* [TASK DETAILS] In the listing below, find the line with "Caption: cells (cluster", then repeat exactly every line from the top through that one.

--- SOURCE MATERIAL Enclosed Below ---

Column: 41422_2021_467_MOESM7_ESM.xlsx-Degs_human_limb_bone_Fig_1d-gene
Caption: cells (cluster 16)57 were mainly detected in long bones (Fig. 1c–e; Supplementary information, Table **S1**)  Supplementary information, Table S1
Genes (1584): A2M, ABCA8, ABCB10, ABCG2, ABHD17A, ABRACL, ACAN, ACAT2, ACKR1, ACSL3, ACSM3, ACTC1, ACTN2, ACTR2, ACTR3, ACVR2A, ADAM12, ADAM15, ADAMTS18, ADAMTS19, ADAP2, ADD3, ADGRF5, ADGRG1, ADGRG6, ADGRL4, ADIPOR1, ADM, AFAP1L1, AFAP1L2, AFDN, AGR2, AGRN, AHCY, AHNAK, AHSP, AIF1, AKAP12, AKAP19, AKAP9, AKR1B1, AKR1C2, ALAD, ALAS2, ALCAM, ALDH1A3, ALOX5AP, ANAPC11, ANGPTL1, ANGPTL2, ANK1, ANKH, ANKRD11, ANKRD50, ANKRD65, ANKRD9, ANP32A, ANP32B, ANP32E, ANXA1, ANXA2, ANXA3, ANXA5, ANXA6, AOPEP, AP1M2, AP1S2, AP2S1, APBB1IP, APEX1, APLNR, APLP2, APOBEC3C, APOD, APOE, APP, APRT, ARF1, ARF4, ARGLU1, ARHGAP15, ARHGAP18, ARHGAP29, ARHGDIB, ARID5B, ARL2BP, ARL4A, ARL4C, ARL6IP5, ARLN, ARMCX3, ARPC1A, ARPC1B, ARPC2, ARPC3, ARPC5, ARPP21, ARRB2, ASAH1, ASH2L, ASIC4, ASPN, ATOX1, ATP1B1, ATP1B2, ATP2A1, ATP2B1, ATP5IF1, ATP5MF, ATP6V0B, ATP6V0E1, ATP6V1F, ATRX, AURKB, AXL, B2M, BAMBI, BASP1, BAZ1A, BAZ1B, BCAM, BCAP31, BCAT1, BCHE, BCLAF1, BEX1, BEX2, BEX4, BGN, BICC1, BID, BIN1, BIN2, BIRC5, BLCAP, BLVRA, BLVRB, BMP2, BMP7, BNIP3, BOC, BPGM, BRI3, BSG, BST2, BTG1, BTG2, BUB3, BZW2, C11orf21, C1QA, C1QB, C1QBP, C1QC, C1QTNF2, C1QTNF3, C1QTNF4, C1orf122, C1orf198, C1orf21, C1orf54, C5orf15, CA2, CACYBP, CADM1, CADM4, CALCRL, CALD1, CALHM6, CALM1, CALU, CAMLG, CANX, CAP1, CAP2, CAPN6, CAPZA2, CAPZB, CAST, CAT, CAV1, CAV2, CAVIN1, CAVIN2, CAVIN3, CBX1, CBX5, CCAR1, CCDC80, CCDC85B, CCDC90B, CCL3, CCN1, CCN2, CCNB1, CCNB2, CCND2, CCND3, CCNDBP1, CCNG1, CCNG2, CCT2, CCT3, CCT5, CCT6A, CCT8, CD14, CD163, CD200, CD24, CD248, CD300A, CD34, CD36, CD37, CD40, CD53, CD68, CD74, CD81, CD82, CD9, CD93, CD99, CDC25B, CDC37, CDC42EP3, CDC42EP5, CDH1, CDH11, CDH15, CDH19, CDH2, CDH3, CDH5, CDH6, CDK1, CDK18, CDK6, CDKN1C, CEBPD, CELF2, CENPF, CENPH, CENPU, CENPV, CENPW, CFAP20, CFAP57, CFL2, CHAD, CHADL, CHAF1A, CHCHD10, CHD3, CHD4, CHD7, CHD9, CHPF, CHPT1, CHRNA1, CHRNB1, CHRND, CITED1, CKB, CKLF, CKS1B, CKS2, CLDN4, CLDN5, CLDN6, CLDN7, CLEC11A, CLIC1, CLMB, CLSPN, CLU, CMAS, CMTM3, CMTM5, CNBP, CNKSR2, CNMD, CNN2, CNN3, CNP, CNPY2, CNPY3, CNTFR, COA4, COBL, COL11A1, COL11A2, COL12A1, COL14A1, COL15A1, COL16A1, COL18A1, COL1A1, COL1A2, COL20A1, COL27A1, COL2A1, COL3A1, COL4A1, COL4A2, COL5A1, COL5A2, COL6A1, COL6A2, COL8A2, COL9A1, COL9A2, COL9A3, COLEC12, COMP, COPZ2, CORO1A, COTL1, COX17, COX5A, COX7A1, COXFA4L2, CPE, CPNE2, CPOX, CR1L, CRABP1, CRABP2, CREB3L1, CREB5, CREG1, CRIP2, CRTAP, CRYAB, CRYBG1, CRYM, CSAD, CSF1R, CSPG4, CSRNP1, CSRP1, CST3, CSTB, CTHRC1, CTNNA1, CTNNAL1, CTNNB1, CTSA, CTSB, CTSC, CTSD, CTSE, CTSK, CTSL, CTSS, CTSZ, CUEDC2, CXADR, CXCL12, CXCL14, CXCR4, CYB5A, CYB5R1, CYBA, CYBB, CYCS, CYRIB, CYTL1, DAB2, DAG1, DAZAP2, DBI, DBN1, DCAF11, DCN, DCTPP1, DCXR, DDAH2, DDIT4, DEK, DES, DHFR, DHRS3, DIPK1B, DIPK2B, DKK2, DKK3, DLK1, DLX1, DLX2, DLX5, DMKN, DMPK, DMRT2, DMTN, DNAJA1, DNAJC1, DNAJC9, DNM2, DNMT1, DOK7, DPP7, DPY30, DSC2, DSG2, DSP, DST, DSTN, DTYMK, DUSP1, DUSP6, DYSF, EBF1, EBF2, EBF3, ECRG4, ECSCR, EDIL3, EDN3, EDNRA, EDNRB, EFEMP1, EFEMP2, EFHD2, EFNA1, EFNB2, EGFL6, EGFL7, EGFLAM, EGR1, EHD2, EIF1AX, EIF1AY, EIF2AK1, EIF3A, EIF3D, EIF3M, EIF4EBP1, EIF5A, ELF1, ELK3, ELL2, ELN, EMC10, EMCN, EMILIN1, EML4, EMP1, EMP3, EMX2, ENG, ENHO, ENO3, ENPP1, ENY2, EPAS1, EPB41L2, EPB42, EPCAM, EPHX1, EPOR, EPS8, EPSTI1, EPYC, ERBB3, ERMAP, ERP27, ERP29, ESAM, ESPN, ESRP1, ETS1, EVI2A, EYA1, EYA2, EZH2, F2R, FABP3, FABP5, FADS1, FAIM2, FAM107B, FAM3C, FAP, FARP1, FBLN5, FBLN7, FBN2, FBXL22, FCER1G, FCGR1A, FCGR2A, FCGRT, FDFT1, FDPS, FECH, FERMT1, FERMT3, FEZ1, FGF18, FGF8, FGF9, FGFBP2, FGFR1, FGFR3, FGFR4, FHDC1, FHL1, FHL2, FIBIN, FIGN, FILIP1, FITM1, FJX1, FKBP1A, FKBP3, FKBP4, FLNA, FLNC, FLOT2, FLRT3, FLT1, FMOD, FN1, FNDC1, FNDC5, FOLR2, FOS, FOSB, FOXA3, FOXC1, FOXC2, FOXD3, FOXP1, FREM2, FRMD4B, FRZB, FSTL1, FUBP1, FXYD1, FXYD5, FYB1, FZD9, GABARAP, GADD45A, GADD45B, GALNT7, GAS1, GAS2, GAS7, GASK1B, GATA1, GATM, GCLM, GDF5, GFI1B, GFRA3, GGCT, GGH, GIMAP4, GINS2, GJA1, GLI3, GLIPR1, GLIPR2, GLRB, GLRX, GLRX5, GLUL, GMFG, GMNN, GMPR, GNAI2, GNB2, GNG11, GNG2, GOLGB1, GPC1, GPC3, GPC6, GPM6B, GPR183, GPR34, GPSM3, GPX4, GRB2, GRID2, GRN, GSN, GSTO1, GTF2I, GTF3A, GUK1, GYPA, GYPB, GYPC, GYPE, H1-0, H1-1, H1-2, H1-3, H2AC6, H2AZ1, H2AZ2, H4C3, HACD3, HAGH, HAPLN1, HBA1, HBA2, HBE1, HBG1, HBG2, HBM, HBQ1, HBZ, HCK, HCST, HDAC2, HELLS, HEMGN, HES1, HES6, HGF, HHEX, HIC1, HIGD2A, HK1, HLA-A, HLA-B, HLA-C, HLA-E, HLTF, HMBS, HMGA1, HMGA2, HMGB2, HMGB3, HMGCS1, HMGN5, HMOX1, HNRNPA3, HNRNPAB, HNRNPD, HNRNPF, HNRNPH3, HNRNPM, HNRNPR, HNRNPU, HOOK2, HOXA10, HOXA9, HOXB2, HOXB3, HOXB4, HOXB5, HOXB7, HOXB9, HOXC5, HOXC6, HOXC8, HP1BP3, HPGD, HPGDS, HPS1, HRAS, HSBP1, HSF1, HSP90B1, HSPA1A, HSPA1B, HSPB1, HSPB2, HSPD1, HSPE1, HSPG2, HTATIP2, HTRA1, HTRA2, HYAL2, ICAM2, ICAM4, ID1, ID2, ID4, IER2, IER5, IFI16, IFI27L2, IFITM2, IFITM3, IGDCC3, IGFBP2, IGFBP3, IGFBP4, IGFBP5, IGFBP6, IGSF6, IHH, IL11RA, IL32, IL3RA, IL40, ILF2, ILF3, IMPDH2, INHBA, INSC, IPO11, IQGAP2, IRX3, ISLR, ISYNA1, ITGA10, ITGA5, ITGA6, ITGB1, ITGB2, ITM2A, ITM2B, ITM2C, ITPRID2, JAK1, JAM3, JCAD, JPT1, JSRP1, JUN, JUNB, JUP, KANK3, KCNE5, KCNG1, KCNJ15, KCNQ2, KCTD12, KDELR1, KDELR2, KDR, KEL, KHDRBS1, KHDRBS3, KLF1, KLF2, KLF4, KLF5, KLF6, KLHDC8B, KLHL23, KLHL41, KNOP1, KPNA2, KPNB1, KREMEN2, KRT10, KRT18, KRT19, KRT8, KTN1, L1CAM, L1TD1, LAMA4, LAMA5, LAMB1, LAMC1, LAMTOR2, LAPTM4B, LAPTM5, LAT2, LBH, LBR, LBX1, LCP1, LDB2, LEF1, LGALS1, LGALS3, LGI4, LGMN, LHFPL6, LHX2, LHX9, LIMA1, LIMCH1, LIMS1, LIN28B, LITAF, LIX1, LMCD1, LMNA, LMNB1, LMO2, LMO4, LMO7, LMOD3, LOX, LOXL1, LPAR4, LPAR6, LRATD1, LRPAP1, LRRC17, LSAMP, LSM3, LSM4, LSM5, LSM7, LSP1, LSR, LST1, LTBP1, LTBP4, LUM, LXN, LY6E, LY86, LY96, LYL1, LYN, LYPD6B, LYPLA2, LYVE1, M6PR, MAB21L2, MACROH2A1, MACROH2A2, MAD2L1, MADCAM1, MAF, MAFB, MAGED1, MAL2, MAP1A, MAP1B, MAP1LC3A, MAP3K1, MAP3K20, MAP7, MAPK10, MARCKS, MAST4, MATN1, MATN3, MATN4, MCAM, MCM3, MCM7, MDFI, MECOM, MEF2C, MEGF10, MEIS1, MEIS2, MEOX2, MEST, MET, METRN, MFAP2, MFAP4, MFSD1, MGP, MGST1, MGST2, MGST3, MIA, MICOS10, MIF, MIMS2, MLLT11, MMP11, MMP15, MMP17, MMP2, MMRN2, MOXD1, MPC2, MPP1, MPZ, MRC1, MRLN, MRPL51, MRPS21, MS4A4A, MS4A7, MSC, MSMO1, MSN, MSTN, MSX1, MT1E, MT1F, MT1G, MT1H, MT1X, MT2A, MTSS1, MTURN, MXRA5, MXRA8, MYADM, MYC, MYCN, MYCT1, MYDGF, MYF5, MYF6, MYH10, MYH3, MYH9, MYL1, MYL11, MYL12A, MYL12B, MYL4, MYL6B, MYL9, MYMX, MYO1F, MYO6, MYOD1, MYOG, MYT1, NAE1, NARF, NASP, NAV3, NBL1, NCF4, NCKAP1L, NCOA1, NCOA4, NDFIP1, NDN, NDRG2, NDUFA12, NDUFA6, NDUFS6, NEB, NECTIN1, NECTIN2, NEDD4L, NEDD9, NES, NET1, NEXN, NFE2, NFIA, NFIB, NGFR, NHERF2, NHP2, NINJ1, NKAIN3, NKAIN4, NKX3-2, NLRP1, NME1, NNAT, NOB1, NONO, NOP10, NOSTRIN, NOTCH4, NOVA1, NPC2, NPDC1, NPL, NPM3, NPNT, NR1H2, NR2F1, NR2F2, NR3C1, NR4A1, NR4A2, NREP, NRK, NRP1, NRP2, NT5DC4, NTF4, NTRK2, NUCKS1, NUDC, NUDT14, NUDT4, NUPR1, NUSAP1, ODC1, OGFRL1, OGN, OLA1, OLFML2A, OLFML2B, OLFML3, OMD, ORC6, OSBP2, OSR1, OSR2, OSTF1, P4HA1, P4HA2, P4HB, PA2G4, PAFAH1B3, PAG1, PAICS, PALMD, PAPPA2, PAPSS2, PARM1, PARP1, PAWR, PAX1, PAX3, PAX7, PBX1, PCBD1, PCBP4, PCCB, PCDH12, PCDH17, PCDH18, PCDH7, PCGF5, PCLAF, PCM1, PCNA, PCSK1N, PDCD10, PDCD5, PDCD6, PDE4D, PDE4DIP, PDGFA, PDGFC, PDGFRA, PDIA3, PDIA6, PDLIM1, PDLIM3, PDLIM4, PDLIM7, PDPN, PEA15, PECAM1, PEG10, PEG3, PERP, PHACTR1, PHACTR3, PHF14, PHF6, PHGDH, PHIP, PHLDA1, PIM1, PIM2, PIM3, PITX1, PITX2, PITX3, PKLR, PKM, PLAC9, PLAT, PLD3, PLD4, PLEK, PLEK2, PLEKHA1, PLEKHA4, PLK2, PLOD2, PLP1, PLP2, PLPP3, PLS3, PLVAP, PLXND1, PMAIP1, PMP22, PNISR, PNRC1, PODXL, POLA2, POMP, POPDC3, POSTN, PPA1, PPFIBP1, PPIC, PPP1CA, PPP1R14A, PPP1R14B, PPP1R14C, PPP1R18, PPP1R9A, PPP2R2B, PRCP, PRELID1, PRELP, PRKCB, PRKDC, PRMT1, PRMT2, PRNP, PRP4K, PRR13, PRRX1, PRRX2, PRSS23, PRSS35, PRSS8, PRTG, PRXL2A, PSAP, PSAT1, PSIP1, PSMA2, PSMA3, PSMA4, PSMB2, PSMB3, PSMC3, PSMD9, PSMG1, PSTPIP2, PTAFR, PTCH1, PTGES3, PTN, PTPN6, PTPRC, PTPRD, PTPRF, PTPRZ1, PTTG1, PUF60, PYCARD, QKI, QPRT, RAB13, RAB25, RAB32, RAB34, RAB38, RABAC1, RAC2, RAD23A, RALA, RAMP1, RAMP2, RANBP1, RAPSN, RARG, RASGRP3, RASIP1, RASL11B, RASSF4, RB1, RBFOX2, RBM24, RBM25, RBM3, RBM8A, RBMS3, RBP1, RBX1, RCAN1, RCN2, RDX, REC8, REEP6, RETN, RETREG1, RFESD, RFLNA, RGCC, RGS10, RGS16, RGS19, RGS2, RGS3, RGS4, RGS5, RHAG, RHCE, RHD, RHOB, RHOBTB3, RHOC, RHOG, RILPL2, RNASE1, RNASE6, RNASET2, RND3, RNF130, RNF43, ROBO4, ROR1, RORA, RPA3, RPL22L1, RPL36AL, RRBP1, RRM1, RRM2, RSL1D1, RSPO3, RSRC2, RTL8C, RTN2, RTN4, RUNX1T1, RUNX2, RUNX3, RXRG, S100A1, S100A10, S100A11, S100A13, S100A16, S100A3, S100A4, S100A6, S100B, SAE1, SAMHD1, SASH1, SAT1, SAT2, SCARB2, SCCPDH, SCD, SCG5, SCIN, SCRG1, SCRIB, SCUBE3, SCX, SDC2, SEC14L1, SEC62, SELENBP1, SELENOH, SELENOM, SELENOP, SELENOW, SEMA3A, SEMA6A, SEPTIN6, SERINC2, SERINC5, SERPINB1, SERPINB6, SERPINE2, SERPINF1, SERPING1, SERPINH1, SERTAD1, SFN, SFPQ, SFRP1, SFRP2, SGCA, SH2D4A, SH3BGRL3, SH3KBP1, SH3PXD2A, SH3YL1, SHD, SHOX2, SINHCAF, SIRT2, SIX1, SKP2, SLC15A3, SLC16A3, SLC22A4, SLC25A21, SLC25A37, SLC25A39, SLC25A5, SLC29A1, SLC2A1, SLC2A3, SLC30A10, SLC35F1, SLC38A1, SLC38A5, SLC39A10, SLC39A8, SLC4A1, SLF1, SLF2, SLIRP, SLITRK2, SLITRK6, SMAGP, SMARCA4, SMARCA5, SMARCC1, SMC2, SMC3, SMC4, SMIM1, SMIM5, SMOC1, SMOC2, SMS, SNAI2, SNCA, SNCG, SNORC, SNRK, SNRPB, SNRPC, SNRPD1, SNRPD3, SNRPF, SNRPG, SNRPN, SNX22, SNX3, SOCS1, SOCS2, SOCS3, SOD3, SORBS2, SOST, SOSTDC1, SOX10, SOX11, SOX17, SOX18, SOX2, SOX6, SOX7, SOX8, SOX9, SP6, SPARC, SPATS2L, SPG21, SPI1, SPINT1, SPINT2, SPP1, SPRY1, SPTA1, SPTBN1, SQLE, SRGAP1, SRGAP3, SRGN, SRP9, SRPK1, SRPX, SRRM1, SRSF10, SRSF11, SRSF2, SRSF7, SRSF9, SSB, SSBP1, SSBP2, SSR3, SSR4, SSRP1, SSX2IP, ST3GAL1, ST6GALNAC1, ST8SIA1, STAB1, STAC3, STARD13, STAT3, STK17A, STK26, STRA6, STRADB, STXBP2, SULF1, SULF2, SUMO1, SUPT16H, SUSD3, SVBP, SVIL, SYK, SYNCRIP, SYNE2, SYNGR2, TACC1, TACSTD2, TAGLN2, TAL1, TANGO2, TAX1BP3, TBX3, TCEAL7, TCEAL9, TCF12, TCF4, TCF7L2, TCIM, TEAD4, TENT5A, TENT5C, TESC, TF, TFAP2A, TFAP2B, TFPI, TFRC, TGFB1, TGFB1I1, TGFBI, TGM2, THBS1, THBS2, THG1L, THRAP3, THSD4, THY1, TIA1, TIE1, TIMM13, TIMM8B, TIMP1, TIMP3, TINAGL1, TJP1, TK1, TKT, TLCD4, TLE4, TLE5, TLN1, TLN2, TM4SF1, TM4SF18, TM7SF2, TMED3, TMED9, TMEM119, TMEM123, TMEM14B, TMEM14C, TMEM167A, TMEM255B, TMEM38A, TMEM45A, TMEM54, TMEM59L, TMEM88, TMEM97, TMOD1, TMPO, TMSB15A, TNFAIP8, TNFRSF11B, TNFRSF1B, TNIK, TNNC2, TNNI1, TNNI2, TNNT1, TNNT2, TNS2, TOMM20, TOMM40, TOP2B, TP63, TPBG, TPD52L1, TPM1, TPM2, TPM3, TPM4, TPP1, TPPP3, TPR, TRAF4, TRAK2, TRAPPC6A, TSC22D1, TSHZ2, TSPAN12, TSPAN13, TSPAN17, TSPAN18, TSPAN32, TSPAN33, TSPAN4, TSPAN5, TSPO, TSTD1, TTC3, TTN, TTYH1, TUBA4A, TUBB1, TUBB2B, TUBB4B, TUBB6, TUT4, TWIST1, TXNDC17, TXNIP, TYMP, TYMS, TYROBP, TZMP1, U2SURP, UACA, UBAC1, UBE2C, UBE2E3, UBE2I, UBE2N, UBL3, UCMA, UCP2, UGP2, UQCC2, UQCR10, UROD, UROS, USP1, USP15, USP18, UTRN, UXS1, UXT, VAMP5, VAMP8, VASN, VCAN, VCF1, VEGFD, VGLL2, VIM, VKORC1, VMO1, VPS29, VSIG4, VSIR, VWA1, WAS, WFDC2, WLS, WNT6, WRNIP1, WSB1, WWP2, WWTR1, XKR4, XPO1, XRCC5, XRCC6, XRN2, YBX3, YIF1A, YWHAH, YWHAQ, ZEB2, ZFHX3, ZFHX4, ZFP36, ZFP36L1, ZNF106, ZNF292, ZNF385A, ZNF385B, ZNF385C, ZNF428, ZNF503, ZWINT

--- End of Enclosed SOURCE MATERIAL ---

* [COMPLETED EXERCISE]
Column: 41422_2021_467_MOESM7_ESM.xlsx-Degs_human_limb_bone_Fig_1d-gene
Caption: cells (cluster 16)57 were mainly detected in long bones (Fig. 1c–e; Supplementary information, Table **S1**)  Supplementary information, Table S1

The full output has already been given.